Serving Whitman County since 1877
Different stakeholders in the future of the John Wayne Trail spoke with the Gazette this week about the recent funding awarded to plan upgrades to the state-wide trail.
The Washington State Parks Department has been recently awarded a grant for $96,000 from the state’s Resource Conservation Office to write a plan for repairs and upgrades to the trail. The funding will help write plans for three trailheads to be built at Malden, Rosalia and Tekoa. The trailheads would include parking lots and restrooms.
Land-owner Gary Van Dyke owns roughly three miles of land along the trail, which crosses through north Whitman County through Malden, Rosalia and then Tekoa.
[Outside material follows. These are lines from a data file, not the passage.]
RUNDC1, RUNDC3A, RUNDC3B, RUNX3, RUSC1, RUSC1-AS1, RUSC2, RUSF1, RUVBL1, RUVBL2, RWDD1, RWDD2A, RWDD2B, RWDD3, RWDD4, RXFP3, RXRA, RYBP, RYK, RYR1, S100A1, S100A10, S100A11, S100A13, S100A14,
S100A16, S100A2, S100A3, S100A4, S100P, S100PBP, S100Z, S1PR1, S1PR2, S1PR4, S1PR5, SAAL1, SAC3D1, SACK1A, SACK1B, SACK1D, SACK1E, SACK1F, SACK1G, SACK1H, SACM1L, SAE1, SAFB, SAFB2, SAGE1,
SALL1, SALL4, SAMD1, SAMD10, SAMD11, SAMD12, SAMD12-AS1, SAMD13, SAMD14, SAMD15, SAMD4A, SAMD4B, SAMD5, SAMD8, SAMHD1, SAMM50, SAMTOR, SANBR, SAP130, SAP25, SAP30, SAP30BP, SAP30L, SAPCD2, SAR1A,
SAR1B, SARDH, SARM1, SARS1, SARS2, SART1, SART3, SASH1, SASS6, SAT1, SAT2, SATB2, SAV1, SAXO2, SAXO4, SAXO6, SAYSD1, SBF1, SBF2, SBK1, SBK2, SBK3, SBNO2, SBSPON, SC5D,
SCAF1, SCAF11, SCAF4, SCAF8, SCAI, SCAMP1, SCAMP2, SCAMP3, SCAMP4, SCAMP5, SCAND1, SCAND2P, SCAP, SCARA3, SCARB1, SCARB2, SCARF1, SCARF2, SCARNA13, SCARNA16, SCARNA17, SCARNA2, SCCPDH, SCD, SCD5,
SCFD1, SCG3, SCG5, SCGB1B2P, SCGB1C1, SCGB3A1, SCLT1, SCLY, SCMH1, SCML2, SCN1B, SCN3B, SCN4A, SCN4B, SCN5A, SCN8A, SCN9A, SCNM1, SCNN1A, SCNN1D, SCO1, SCO2, SCPEP1, SCRIB, SCRN1,
SCRN2, SCRN3, SCRT1, SCRT2, SCT, SCUBE1, SCUBE2, SCUBE3, SCYL1, SCYL2, SCYL3, SDC1, SDC2, SDC3, SDC4, SDCBP, SDCCAG8, SDE2, SDF2, SDF2L1, SDF4, SDHA, SDHAF1, SDHAF2, SDHAF3,
SDHAF4, SDHAP1, SDHAP2, SDHAP3, SDHB, SDHC, SDHD, SDK1, SDK2, SDR39U1, SDS, SDSL, SEC11A, SEC11C, SEC13, SEC14L1, SEC14L3, SEC14L4, SEC14L5, SEC16A, SEC22A, SEC22B, SEC22C, SEC23A, SEC23B,
SEC23IP, SEC24A, SEC24B, SEC24B-AS1, SEC24C, SEC24D, SEC31A, SEC61A2, SEC61B, SEC62, SEC63, SECISBP2, SECISBP2L, SECTM1, SEH1L, SEL1L3, SELENOF, SELENOH, SELENOI, SELENOM, SELENON, SELENOO, SELENOT, SELENOV, SELENOW,
SELPLG, SEM1, SEMA3B, SEMA3C, SEMA3F, SEMA3G, SEMA4B, SEMA4C, SEMA4F, SEMA4G, SEMA5A, SEMA5B, SEMA6A, SEMA6B, SEMA6C, SEMA7A, SENP1, SENP2, SENP3, SENP3-EIF4A1, SENP5, SENP6, SENP7, SEPHS1, SEPHS2,
SEPSECS, SEPT5-GP1BB, SEPTIN1, SEPTIN10, SEPTIN11, SEPTIN12, SEPTIN2, SEPTIN3, SEPTIN5, SEPTIN6, SEPTIN7, SEPTIN7P2, SEPTIN7P9, SEPTIN8, SEPTIN9, SERAC1, SERBP1, SERF2, SERF2-C15ORF63, SERGEF, SERHL, SERHL2, SERINC4, SERINC5, SERP1,
SERP2, SERPINA1, SERPINA6, SERPINB1, SERPINB6, SERPINB8, SERPINB9, SERPINE1, SERPINE2, SERPINF1, SERPINF2, SERPING1, SERPINH1, SERPINI1, SERTAD1, SERTAD2, SERTAD3, SERTAD4, SERTAD4-AS1, SESN1, SESN2, SESN3, SESTD1, SETBP1, SETD1A,
SETD1B, SETD2, SETD3, SETD4, SETD5, SETD6, SETD7, SETD9, SETDB1, SETDB2, SETMAR, SETX, SEZ6, SEZ6L2, SF1, SF3A2, SF3A3, SF3B1, SF3B2, SF3B3, SF3B6, SFI1, SFMBT1, SFMBT2, SFN,
SFPQ, SFR1, SFRP2, SFRP5, SFSWAP, SFT2D1, SFT2D2, SFT2D3, SFTPC, SFXN1, SFXN2, SFXN3, SFXN4, SFXN5, SGCB, SGCE, SGF29, SGIP1, SGK3, SGMS1, SGMS2, SGO1, SGO2, SGPL1, SGPP1,
SGPP2, SGSH, SGSM1, SGSM2, SGSM3, SGTA, SGTB, SH2B1, SH2B2, SH2B3, SH2D2A, SH2D3A, SH2D3C, SH2D4A, SH2D4B, SH2D5, SH2D6, SH3BGR, SH3BGRL2, SH3BGRL3, SH3BP1, SH3BP2, SH3BP4, SH3BP5L, SH3GL1,
Organism: Homo sapiens
Source: TFLink, small- and large-scale evidence

Targets (3):
- HERC2 (HECT and RLD domain containing E3 ubiquitin protein ligase 2)
- OCA2 (OCA2 melanosomal transmembrane protein)
- SERPINE1 (serpin family E member 1)

Transcription factor: HLTF (helicase like transcription factor)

Van Dyke said he wants to learn more about the proposal, since it could impact his land.
“Landowners need to know the downside of what burdens will be placed upon us at these sites,” Van Dyke said.
He pointed out that in all his years of living along the trail, the only trail users he has seen are the John Wayne Pioneer Wagon Drivers and Riders. The group of 100 or so travels the trail each year and normally makes stops at Malden, Rosalia and Tekoa. They take part in the Rosalia Battle Days parade each year.
“That’s the only traffic we’ve seen,” he said.
Van Dyke questioned the use of the $96,000 to simply write a “plan” for a trail that sees so little use.
“The other thing I’d be concerned about is who will utilize these sites?”, he said.
Rosalia Mayor Jim Stenhouse said he would welcome a new trailhead in his town.
“It would be wonderful. It would be great. We look forward to those people showing up at Battle Days each year,” said Stenhouse.
While Stenhouse hadn’t heard the full details of the new state funding, he said he was willing to have the town of Rosalia partner with the John Wayne riders in making the improvements at Rosalia.
Tom Short of Woodinville, the current trail development coordinator for the John Wayne group, helped the state parks office write the grant proposal for the $96,000. He was elated to learn the grant had been awarded. Short rides the trail with the group every year.
The section of the trail that runs through the west side of the state sees frequent traffic, Short said. But the eastern half sees much less. With improved trailheads, the trail could see more traffic.
“The eastern portion of the trail is not very well used, one: because no one knows about it and two: it’s hard to use,” Short said.
The west end of the trail received a big boost last week with the re-opening of the two-mile Snoqualmie tunnel which has been closed since the start of 2009 because of chunks of concrete falling inside of the tunnel. The 11-month project, costing close to $700,000, installed a four-inch layer of concrete on a wire fabric lining.
The John Wayne Trail follows the former route of the Milwaukee Railroad which ran from Tacoma to Chicago. The state acquired the former right-of-way from trustees of the Milwaukee bankruptcy.
“Hopefully, they are going to be able to bring the eastern portion of the trail up to the standards of the western portion of the trail,” he added.
Tekoa Mayor John Jaeger said he would encourage the state study to include the high trestle bridge in Tekoa. The ends of the trestle have been blocked off at Tekoa since the trail was started. Jaeger noted Tekoa groups in the past have pushed to have the former trestle decked and fenced for trail use in a manner similar to the former Milwaukee concrete trestles just south of Rosalia.
Jaeger noted Tekoa in the past has also pushed for acquisition of the nine miles of former Milwaukee right-of-way in Idaho from the state line to Plummer. That would link the John Wayne Trail with the Trail of the Coeur d’Alenes and offer riders and hikers a route all the way from North Bend to Lookout Pass and the Trail of the Hiawatha, which is also on a portion of the former Milwaukee right-of-way. Total length of such a trail system would be over 400 miles.